■ **Exercise requirements**
Repeat exactly the lines of the entries below from the one with "isoform X1 [K04503]" through the one with "[Compounds on the map]", both ends included, and nothing else.

Source data
Prolactin signaling pathway - Hipposideros armiger (great roundleaf bat)
KEGG pathway hai04917
Organism: Hipposideros armiger (great roundleaf bat) (Eukaryotes > Animals > Mammals > Chiroptera)
Class: Organismal Systems > Endocrine system

Prolactin (PRL) is a polypeptide hormone known to be involved in a wide range of biological functions including osmoregulation, lactation, reproduction, growth and development, endocrinology and metabolism, brain and behavior, and immunomodulation. PRL mediates its action through PRLR, a transmembrane protein of the hematopoietin cytokine receptor superfamily. At the protein level, the long PRLR isoform (long-R) and several short PRLR isoforms (short-R) have been detected. Acting through the long-R, PRL activates many signaling cascades including Jak2/Stat, the major cascade, Src kinase, phosphatidylinositol-3-kinase (PI3K)/AKT, and mitogen-activated protein kinase (MAPK) pathways. PRL cannot activate Jak2/Stat5 through the short-R, but can activate pathways including MAPK and PI3K pathways.

[Interactions and regulation (reference wiring, genes placed by orthology)]
* PRL activates PRLR.
* PRLR activates JAK2.
* JAK2 activates SHC1 group (SHC1, SHC2, SHC3, SHC4).
* SHC1 group activates SRC and GRB2.
* SRC activates PIK3CD group (PIK3CD, PIK3CB, PIK3CA, PIK3R2, PIK3R1, PIK3R3).
* PIK3CD group activates Phosphatidylinositol-3,4,5-trisphosphate.
* Phosphatidylinositol-3,4,5-trisphosphate activates AKT1 group (AKT1, AKT2, AKT3, 109385878 [AKT]).
* AKT1 group inhibits FOXO3 by phosphorylation.
* FOXO3 induces expression of GALT.
* GRB2 activates SOS1/SOS2.
* SOS1/SOS2 activates HRAS group (HRAS, KRAS, NRAS, 109385150 [HRAS]).
* HRAS group activates RAF1 and MAPK8/MAPK9/109377948 [JNK].
* MAPK8/MAPK9/109377948 [JNK] activates MAPK14 group (MAPK14, MAPK13, MAPK12, MAPK11).
* MAPK14 group activates MAPK3/MAPK1.
* MAPK3/MAPK1 indirectly activates FOS.
* FOS induces expression of CCND1.
* RAF1 activates MAP2K1/MAP2K2 by phosphorylation.
* RAF1 activates PIK3CD group.
* RAF1 activates Phosphatidylinositol-3,4,5-trisphosphate.
* AKT1 group inhibits GSK3B by phosphorylation.
* GSK3B inhibits CCND1 by phosphorylation.
* MAP2K1/MAP2K2 activates MAPK3/MAPK1 by phosphorylation.
* JAK2 activates STAT1/STAT3/STAT5A.
* STAT1/STAT3/STAT5A induces expression of CCND1, CISH, TNFSF11, 109373010 [WAP], ELF5, CSN2, LHCGR, ESR1/ESR2, IRF1, TH, PRLR, SLC2A2, GCK, CCND2 and INS.
* CISH inhibits PRLR.
* SOCS1 group (SOCS1, SOCS2, SOCS3, SOCS4, SOCS5, SOCS7, SOCS6) inhibits JAK2 and STAT1/STAT3/STAT5A.
* TNFSF11 activates TNFRSF11A.
* TNFRSF11A indirectly activates NFKB1/RELA.
* NFKB1/RELA induces expression of CCND1.
* 109390979 [LHB] activates LHCGR.
* LHCGR indirectly activates CYP17A1.

[Genes]
* PRL (109381635): prolactin isoform X1 [K05439]
* PRLR (109385509): prolactin receptor [K05081]
* JAK2 (109384506): tyrosine-protein kinase JAK2 isoform X1 [K04447; EC 2.7.10.2]
* SHC1 (109393422): SHC-transforming protein 1 isoform X1 [K06279]
* SHC2 (109390676): SHC-transforming protein 2 isoform X1 [K17447]
* SHC3 (109376923): SHC-transforming protein 3 [K17448]
* SHC4 (109394486): SHC-transforming protein 4 isoform X1 [K17449]
* SRC (109377191): proto-oncogene tyrosine-protein kinase Src isoform X1 [K05704; EC 2.7.10.2]
* PIK3CD (109381238): phosphatidylinositol 4,5-bisphosphate 3-kinase catalytic subunit delta isoform [K00922; EC 2.7.1.153]
* PIK3CB (109394108): phosphatidylinositol 4,5-bisphosphate 3-kinase catalytic subunit beta isoform [K00922; EC 2.7.1.153]
* PIK3CA (109372681): phosphatidylinositol 4,5-bisphosphate 3-kinase catalytic subunit alpha isoform isoform X1 [K00922; EC 2.7.1.153]
* PIK3R2 (109382484): phosphatidylinositol 3-kinase regulatory subunit beta [K02649]
* PIK3R1 (109395865): phosphatidylinositol 3-kinase regulatory subunit alpha isoform X1 [K02649]
* PIK3R3 (109373811): phosphatidylinositol 3-kinase regulatory subunit gamma isoform X1 [K02649]
* AKT1 (109381083): RAC-alpha serine/threonine-protein kinase [K04456; EC 2.7.11.1]
* 109385878: RAC-beta serine/threonine-protein kinase-like isoform X1 [K04456; EC 2.7.11.1]
* AKT2 (109374859): RAC-beta serine/threonine-protein kinase [K04456; EC 2.7.11.1]
* AKT3 (109385353): RAC-gamma serine/threonine-protein kinase isoform X1 [K04456; EC 2.7.11.1]
* FOXO3 (109391421): forkhead box protein O3 [K09408]
* GALT (109371779): galactose-1-phosphate uridylyltransferase [K00965; EC 2.7.7.12]
* GRB2 (109383688): growth factor receptor-bound protein 2 isoform X1 [K04364]
* SOS1 (109385471): son of sevenless homolog 1 isoform X1 [K03099]
* SOS2 (109375221): son of sevenless homolog 2 [K03099]
* HRAS (109375639): GTPase HRas isoform X1 [K02833]
* 109385150: GTPase HRas-like [K02833]
* KRAS (109389264): GTPase KRas isoform X1 [K07827]
* NRAS (109377015): GTPase NRas [K07828]
* RAF1 (109384548): RAF proto-oncogene serine/threonine-protein kinase isoform X1 [K04366; EC 2.7.11.1]
* MAP2K1 (109385252): dual specificity mitogen-activated protein kinase kinase 1 isoform X1 [K04368; EC 2.7.12.2]
* MAP2K2 (109388626): dual specificity mitogen-activated protein kinase kinase 2 [K04369; EC 2.7.12.2]
* MAPK3 (109385803): mitogen-activated protein kinase 3 isoform X1 [K04371; EC 2.7.11.24]
* MAPK1 (109394900): mitogen-activated protein kinase 1 [K04371; EC 2.7.11.24]
* FOS (109381526): proto-oncogene c-Fos [K04379]
* MAPK8 (109392215): mitogen-activated protein kinase 8 isoform X1 [K04440; EC 2.7.11.24]
* 109377948: mitogen-activated protein kinase 10 [K04440; EC 2.7.11.24]
* MAPK9 (109392748): mitogen-activated protein kinase 9 [K04440; EC 2.7.11.24]
* MAPK14 (109395979): mitogen-activated protein kinase 14 isoform X1 [K04441; EC 2.7.11.24]
* MAPK13 (109395980): mitogen-activated protein kinase 13 isoform X1 [K04441; EC 2.7.11.24]
* MAPK12 (109396629): mitogen-activated protein kinase 12 isoform X1 [K04441; EC 2.7.11.24]
* MAPK11 (109396630): mitogen-activated protein kinase 11 isoform X1 [K04441; EC 2.7.11.24]
* CCND1 (109389297): G1/S-specific cyclin-D1 isoform X1 [K04503]
* GSK3B (109388396): glycogen synthase kinase-3 beta isoform X1 [K03083; EC 2.7.11.26]
* CISH (109375308): cytokine-inducible SH2-containing protein [K04701]
* SOCS1 (109387185): suppressor of cytokine signaling 1 [K04694]
* SOCS2 (109392673): suppressor of cytokine signaling 2 [K04695]
* SOCS3 (109383617): suppressor of cytokine signaling 3 [K04696]
* SOCS4 (109384171): suppressor of cytokine signaling 4 [K04697]
* SOCS5 (109389916): suppressor of cytokine signaling 5 [K04698]
* SOCS7 (109380825): suppressor of cytokine signaling 7 isoform X1 [K04699]
* SOCS6 (109372189): suppressor of cytokine signaling 6 [K04699]
* STAT1 (109393276): signal transducer and activator of transcription 1-alpha/beta [K11220]
* STAT3 (109395763): signal transducer and activator of transcription 3 isoform X1 [K04692]
* STAT5A (109395760): signal transducer and activator of transcription 5A [K11223]
* TNFSF11 (109386844): tumor necrosis factor ligand superfamily member 11 [K05473]
* TNFRSF11A (109390774): tumor necrosis factor receptor superfamily member 11A [K05147]
* NFKB1 (109372541): nuclear factor NF-kappa-B p105 subunit isoform X1 [K02580]
* RELA (109384322): transcription factor p65 isoform X1 [K04735]
* 109373010: whey acidic protein-like [K17106]
* ELF5 (109381097): ETS-related transcription factor Elf-5 isoform X1 [K17101]
* CSN2 (109393711): beta-casein [K17107]
* 109390979: lutropin subunit beta [K08521]
* LHCGR (109389900): lutropin-choriogonadotropic hormone receptor [K04248]
* CYP17A1 (109379659): steroid 17-alpha-hydroxylase/17,20 lyase [K00512; EC 1.14.14.19, 1.14.14.32]
* ESR1 (109380859): estrogen receptor isoform X1 [K08550]
* ESR2 (109376252): estrogen receptor beta isoform X1 [K08551]
* IRF1 (109382595): interferon regulatory factor 1 isoform X1 [K09444]
* TH (109395916): tyrosine 3-monooxygenase [K00501; EC 1.14.16.2]
* SLC2A2 (109383439): solute carrier family 2, facilitated glucose transporter member 2 [K07593]
* GCK (109373004): glucokinase isoform X1 [K12407; EC 2.7.1.2]
* CCND2 (109392488): G1/S-specific cyclin-D2 [K10151]
* INS (109395936): insulin [K04526]

[Compounds on the map]
ATP; D-Glucose; L-Tyrosine; D-Glucose 6-phosphate; Androstenedione; 3,4-Dihydroxy-L-phenylalanine; Progesterone; Estrone; Estradiol-17beta; Dopamine; Phosphatidylinositol-3,4,5-trisphosphate

[Related pathways]
* MAPK signaling pathway; PI3K-Akt signaling pathway; JAK-STAT signaling pathway; Dopaminergic synapse; Insulin secretion; Ovarian steroidogenesis; Estrogen signaling pathway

■ **Written solution**
* CCND1 (109389297): G1/S-specific cyclin-D1 isoform X1 [K04503]
* GSK3B (109388396): glycogen synthase kinase-3 beta isoform X1 [K03083; EC 2.7.11.26]
* CISH (109375308): cytokine-inducible SH2-containing protein [K04701]
* SOCS1 (109387185): suppressor of cytokine signaling 1 [K04694]
* SOCS2 (109392673): suppressor of cytokine signaling 2 [K04695]
* SOCS3 (109383617): suppressor of cytokine signaling 3 [K04696]
* SOCS4 (109384171): suppressor of cytokine signaling 4 [K04697]
* SOCS5 (109389916): suppressor of cytokine signaling 5 [K04698]
* SOCS7 (109380825): suppressor of cytokine signaling 7 isoform X1 [K04699]
* SOCS6 (109372189): suppressor of cytokine signaling 6 [K04699]
* STAT1 (109393276): signal transducer and activator of transcription 1-alpha/beta [K11220]
* STAT3 (109395763): signal transducer and activator of transcription 3 isoform X1 [K04692]
* STAT5A (109395760): signal transducer and activator of transcription 5A [K11223]
* TNFSF11 (109386844): tumor necrosis factor ligand superfamily member 11 [K05473]
* TNFRSF11A (109390774): tumor necrosis factor receptor superfamily member 11A [K05147]
* NFKB1 (109372541): nuclear factor NF-kappa-B p105 subunit isoform X1 [K02580]
* RELA (109384322): transcription factor p65 isoform X1 [K04735]
* 109373010: whey acidic protein-like [K17106]
* ELF5 (109381097): ETS-related transcription factor Elf-5 isoform X1 [K17101]
* CSN2 (109393711): beta-casein [K17107]
* 109390979: lutropin subunit beta [K08521]
* LHCGR (109389900): lutropin-choriogonadotropic hormone receptor [K04248]
* CYP17A1 (109379659): steroid 17-alpha-hydroxylase/17,20 lyase [K00512; EC 1.14.14.19, 1.14.14.32]
* ESR1 (109380859): estrogen receptor isoform X1 [K08550]
* ESR2 (109376252): estrogen receptor beta isoform X1 [K08551]
* IRF1 (109382595): interferon regulatory factor 1 isoform X1 [K09444]
* TH (109395916): tyrosine 3-monooxygenase [K00501; EC 1.14.16.2]
* SLC2A2 (109383439): solute carrier family 2, facilitated glucose transporter member 2 [K07593]
* GCK (109373004): glucokinase isoform X1 [K12407; EC 2.7.1.2]
* CCND2 (109392488): G1/S-specific cyclin-D2 [K10151]
* INS (109395936): insulin [K04526]

[Compounds on the map]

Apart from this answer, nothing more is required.